Data block:

########################################

Column: 41065_2021_205_MOESM1_ESM.xlsx-mac_THP1mac_a2b-gene
Caption: Following a well-established method [**1**]  Additional file 1
Genes (1041): ABLIM1 ACADSB ACAP3 ACER2 ACOT11 ACOT7 ACOT9 ACSM3 ACTR5 ADAM12 ADAM21 ADAM28 ADAMDEC1 ADGRG2 ADPRS AGAP6 AGBL3 AGK AGMAT AGO1 AGO3 AGO4 AGPS AGRN AGTRAP AHDC1 AHI1 AIRIM AK2 AK4 AKAP1 AKAP17A AKAP19 AKAP3 AKAP7 AKIRIN1 AKR7A2 ALDH4A1 ALG6 ALKBH6 ALMS1 ALPL AMACR AMDHD1 AMPH ANGPTL3 ANGPTL7 ANKAR ANKIB1 ANKRD26 ANKRD36 ANKRD36B ANXA2 AP1G1 AP2B1 APEX2 APOOL APPL2 ARAP2 ARG1 ARHGEF10L ARHGEF19 ARHGEF26 ARHGEF9 ARID1A ARL17A ARL17B ARL4C ARSD ASB11 ASMTL ASNSD1 ASPHD2 ATAD3A ATAD3B ATE1 ATF2 ATF7IP ATG10 ATG4C ATP13A2 ATP5F1E ATP5MC3 ATP7A ATPAF1 ATRX AUNIP AURKAIP1 AVL9 B3GALT6 BBS5 BCCIP BCL2L14 BDP1 BET1L BMP8A BNIP3 BORA BRAF BRD3 BRD3OS BSDC1 BTBD1 BUB1 BUB3 C10orf88 C12orf75 C15orf40 C17orf75 C1QA C1QB C1QC C1orf122 C1orf159 C1orf167 C1orf174 C1orf216 CA5B CACNA1A CADM4 CALD1 CAMTA1 CAPZB CASP7 CASP9 CASZ1 CCDC102B CCDC117 CCDC170 CCDC186 CCDC22 CCDC28B CCDC38 CCDC66 CCND2 CCNL2 CD36 CD52 CD99 CDA CDC42 CDCA8 CDK11B CDKL5 CEBPG CENPC CENPS CENPS-CORT CEP104 CEP44 CEP85 CERS6 CHEK2 CHM CHMP4C CHPT1 CHRFAM7A CHST15 CIROZ CIT CKAP4 CKMT2 CLASP1 CLCN4 CLCN5 CLCN6 CLIC4 CLIP3 CLIP4 CLSPN CMPK1 CMTR2 COG5 COG7 COIL COL22A1 COL8A2 CORT COX16 COX7B CPEB1 CPED1 CPLANE2 CPT2 CPTP CRACR2A CREB3L2 CRIM1 CROCC CRY1 CSF2RA CSF3R CXCL17 CYREN CZIB DCDC2B DCLRE1A DDI2 DDOST DENND11 DFFA DFFB DHCR24 DHDDS DHRS3 DHRS7 DHRSX DHX32 DHX35 DHX36 DIAPH2 DIAPH3 DICER1 DIP2C DIS3 DLC1 DMAP1 DNAJC11 DNAJC16 DNAJC6 DNALI1 DOCK3 DOCK7 DPYSL3 DRAXIN DTD1 DVL1 DYRK1B DYRK4 DZANK1 E2F2 EBP ECE1 EDRF1 EEF1B2 EFCAB14 EFCAB7 EFHD2 EFL1 EFNB1 EHD3 EID2 EIF2B3 EIF2S3B EIF3E EIF3I EIF4G3 ELOA EMC1 EMC2 EMC4 ENO4 ENTPD1 EPB41 EPB41L2 EPHB2 EPHB6 EPS15 ERCC6L ERI2 ERI3 ERICH1 ESPN ESR1 ETHE1 EVA1B EXOC4 EXOSC10 EYA3 FAAH FAAP20 FABP3 FAHD2A FAM120C FAM13A FAM151A FAM156B FAM174B FAM204A FAM229A FAM24B FAM76A FAM81B FANCB FASTKD1 FASTKD2 FASTKD3 FBL FBXO21 FBXO25 FBXO38 FBXO42 FBXO44 FBXO6 FBXO8 FBXW8 FCN1 FERRY3 FEZ2 FGD1 FGD6 FGGY FGR FHIP2A FHL3 FITM2 FLNA FMN1 FNDC10 FNDC5 FOCAD FOXD2 FOXO4 FOXP3 FRA10AC1 FRMD5 FRMD6 FSD2 FTSJ1 FUCA1 FUNDC1 GALE GBP1 GBP2 GBP3 GCNA GDPD2 GEN1 GIN1 GJA9 GLRX5 GMEB1 GMPS GNB1 GNG2 GNL2 GNL3L GNPTAB GOLGA8H GOLGA8K GOLGA8O GOLGA8Q GOLGA8R GOLM2 GOT1 GPATCH3 GPHRA GPHRB GPN2 GPR153 GPR22 GPR3 GPRC5B GPRIN3 GREM1 GSPT2 GSTO1 GSTO2 GTF2H2 HACD4 HAL HDAC1 HDAC8 HDGFL3 HECTD3 HES2 HES4 HIBCH HIC2 HMGCL HMGN2 HMGN5 HNRNPR HOMER2 HP1BP3 HPGD HPS4 HS6ST1 HSCB HSPB7 HSPG2 HTRA1 ICE2 ICMT ID3 IFFO2 IFI6 IFNLR1 IKZF5 IL16 IL2RG IL3RA IMP4 ING3 INPP5B INSIG2 INTS11 IQCC IQCK IRGQ ISG15 ITGB3BP ITPRIP JAK1 JAKMIP2 JUN JUP KANTR KATNBL1 KAZN KCNAB1 KCNAB2 KCNIP4 KDF1 KDM1A KDM6A KHDRBS1 KIAA0319L KIAA2013 KICS2 KIF17 KIF1B KIF4A KLHL17 KLHL21 KLHL9 KLRK1 KNOP1 KPNA2 KPNA6 KRABD2 KRIT1 KYAT3 L3MBTL4 LANCL3 LAPTM5 LDAF1 LDLRAD2 LDLRAP1 LEKR1 LIG3 LIN28A LIPE LMBR1 LNPK LONRF1 LRFN3 LRP8 LRRC37A LRRC37A2 LRRC47 LRRC8B LRRC8C LRRC8D LRRD1 LSM10 LSM5 LTA4H LUZP1 LYPLA2 MACF1 MACIR MACO1 MAD2L2 MAGED1 MAGOH MAGOHB MAGT1 MAN1C1 MANEAL MAOA MAP3K15 MAP3K6 MAP7D1 MARCKSL1 MASP2 MBTPS2 MCMBP MCTP1 MEAF6 MECR MED12 MED13L MED18 MED23 MEGF6 MEGF8 METAP2 MFN2 MGAM MIB2 MICOS10 MIIP MISO1 MITF MKNK1 MME MMEL1 MNMIP1 MOB3C MORN1 MOSPD2 MPP7 MROH7 MRPL20 MRPL3 MRPS15 MRPS2 MRPS28 MRPS33 MRTFB MRTO4 MSI2 MSN MTERF2 MTF1 MTFR1L MTHFR MTLN MTOR MTRR MUL1 MUTYH MXRA8 MYADM MYCBP MYH10 MYO1F MYOM2 MYRIP MYSM1 MZT1 MZT2B NAIP NBPF3 NCDN NDEL1 NDUFA9 NDUFB2 NDUFS1 NDUFS5 NEK11 NFE2L2 NHSL2 NHSL3 NID2 NIPAL3 NLE1 NLGN3 NLRP1 NLRP12 NOC2L NOL11 NOL9 NONO NOSTRIN NPHP3 NPHP4 NPIPA7 NPIPA8 NPIPA9 NPPA NRDC NSF NSUN2 NSUN4 NUDC OGT OMA1 OPA1 OPHN1 OR1L4 ORMDL1 OSBPL9 OSCAR OSCP1 OSER1 OSGEPL1 OTUD3 P2RY1 P2RY8 PACRGL PADI2 PAFAH1B3 PAFAH2 PAM PANK3 PANK4 PAQR7 PARG PARP11 PARS2 PATJ PCNX4 PDCL PDE4B PDE6C PDE8A PDHA1 PDIK1L PDK3 PDPN PDXDC1 PDZD8 PEBP1 PEF1 PEPD PER3 PEX10 PEX12 PEX14 PGAM4 PGD PGK1 PGM1 PGM5 PHACTR4 PHC2 PHF13 PHF8 PHKA1 PHKA2 PHLDB3 PHLPP2 PIBF1 PIGA PIGV PIK3C3 PIK3R5 PIN4 PINK1 PINLYP PIR PITHD1 PITPNC1 PJA1 PLAUR PLBD1 PLCXD1 PLEKHA1 PLGLB1 PLGLB2 PLOD1 PLP2 PLPP3 PLXDC2 PMEPA1 PMS1 PNRC2 POLA1 POLR3B POLR3F PORCN POU3F1 PPIP5K2 PPM1A PPP1R26 PPP1R3F PPP1R8 PPP2R2D PRB2 PRDM2 PRDM4 PRDX4 PRELID3B PRICKLE3 PRKAB1 PRKCZ PRKX PRR4 PRRG1 PRSS37 PRXL2B PSMB2 PSMD11 PSTK PTP4A2 PTPN18 PTPN4 PTPRM PTPRU PTX3 PUDP PUM1 PUSL1 PWP1 R3HCC1L R3HDM1 RAB42 RABL2B RAD51AP1 RAD51D RAE1 RALGAPB RAMAC RANBP2 RAP1GAP RASGEF1B RASGRF2 RASGRP1 RAVER2 RBBP4 RBBP9 RBFOX3 RBM19 RBM38 RBMXL1 RCAN3 RCC1 RCC2 REPS2 RER1 RERE RETREG1 RFC5 RFFL RGPD1 RGPD2 RGPD5 RGPD6 RGS6 RHBDL2 RHCE RHD RIC8B RIPK2 RNF11 RNF146 RNF19B RNF207 RNF220 RNF223 RNF32 RNFT2 RORA RPA2 RPL11 RPL22 RPL26 RPS12 RPS15A RPS17 RPS23 RPS4X RPSA RRAGC RSRP1 RTL5 RTRAF RUMY1 RUMY4 RUNX3 RXRA S100PBP SAAL1 SACK1D SAMD11 SARDH SATL1 SCAPER SCML1 SCNN1D SCP2 SCPEP1 SDC3 SDF4 SDHAF1 SDHB SEC23B SEC23IP SEC24B SELENON SEMA3C SEPTIN10 SERF1A SERF1B SERGEF SERINC2 SERPINB8 SESN2 SF3A3 SFPQ SGIP1 SGMS1 SH3BGRL SH3BGRL3 SH3RF3 SHFL SHTN1 SIPA1L1 SKI SKIC3 SLC12A6 SLC18A2 SLC18B1 SLC24A3 SLC25A13 SLC25A28 SLC25A38 SLC25A6 SLC2A12 SLC33A1 SLC35E2B SLC40A1 SLC66A1 SLC9A1 SLCO3A1 SLFN11 SLFN12 SLFN12L SLFN13 SLFN5 SMARCAD1 SMC6 SMIM1 SMIM12 SMIM26 SMN1 SMN2 SMPD4 SMS SNCA SNIP1 SNRNP40 SNRPF SNX11 SNX12 SNX16 SNX29 SORD SOWAHC SPC25 SPEN SPIN4 SPINK1 SPINK9 SPOCD1 SPRED1 SRGAP2B SRM SRPX2 SRRD SRRM1 SRRM5 SRSF10 SRSF4 SSBP1 SSBP2 SSBP3 SSU72 STARD5 STARD8 STIL STK39 STK40 STMN1 STPG1 STS STX12 STX16 STX7 SUCNR1 SUDS3 SYCP3 SYF2 SYNC SYNJ2BP SYP SYTL1 SYTL4 TAB3 TACC2 TACSTD2 TAF1 TAF12 TAF9B TANC2 TAOK3 TARDBP TAS1R3 TASL TBC1D25 TBCEL TBCK TBL1X TBPL1 TCAF1 TCERG1 TCP11L2 TDRD3 TESC TEX38 TFCP2L1 TFG TFIP11 THAP3 THAP8 THEMIS2 THOC3 THRAP3 THUMPD1 TIGAR TIGD2 TIMM23B TJP2 TKTL1 TM2D1 TM6SF1 TMCO4 TMEM177 TMEM200B TMEM222 TMEM234 TMEM236 TMEM263 TMEM35B TMEM39B TMEM50A TMEM51 TMEM52 TMEM54 TMX1 TMX3 TNFRSF14 TNFRSF18 TNFRSF1B TNFRSF4 TNFRSF9 TP73 TPD52 TPRG1L TPST2 TRAPPC3 TRAPPC9 TRIM62 TRIO TRNAU1AP TRNP1 TSLIG1 TSLIG3B TSPYL2 TSR2 TSSK3 TTC12 TTC28 TTC39A TTC4 TUBB1 TXLNA UBE2J2 UBIAD1 UBR4 UBXN11 ULK4 UROD UROS USP1 USP24 USP28 USP44 USP48 UTP11 UTS2 VAC14 VAMP3 VAMP7 VAPB VAV2 VCF2 VEPH1 VEZT VMA22 VNN1 VNN2 VPS13D VPS35L VPS41 VSIG10 VSIG4 VWA1 VWF WASF2 WASHC2A WDR11 WDR5 WDR62 WDTC1 WHAMM WNT4 WRAP73 WSB2 WWC3 XBP1 XKR8 XPOT XRCC1 XYLT1 YARS1 YBX3 YIPF6 YME1L1 YPEL5 YRDC YTHDC1 YTHDF2 ZBED1 ZBTB17 ZBTB40 ZBTB48 ZBTB8A ZC3H12A ZCCHC17 ZCCHC9 ZDHHC18 ZFAND1 ZMYM1 ZMYM3 ZMYM4 ZMYM6 ZMYND11 ZNF182 ZNF207 ZNF23 ZNF362 ZNF428 ZNF436 ZNF575 ZNF576 ZNF593 ZNF593OS ZNF596 ZNF622 ZNF630 ZNF81 ZNF830 ZNG1C ZNG1E ZRANB3 ZSCAN20 ZW10 ZXDA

########################################

Assignment: Return the lines exactly as they stand, please. Start at the top of the material and finish with the line where "Caption: Following a" appears.

Response to the exercise:
Column: 41065_2021_205_MOESM1_ESM.xlsx-mac_THP1mac_a2b-gene
Caption: Following a well-established method [**1**]  Additional file 1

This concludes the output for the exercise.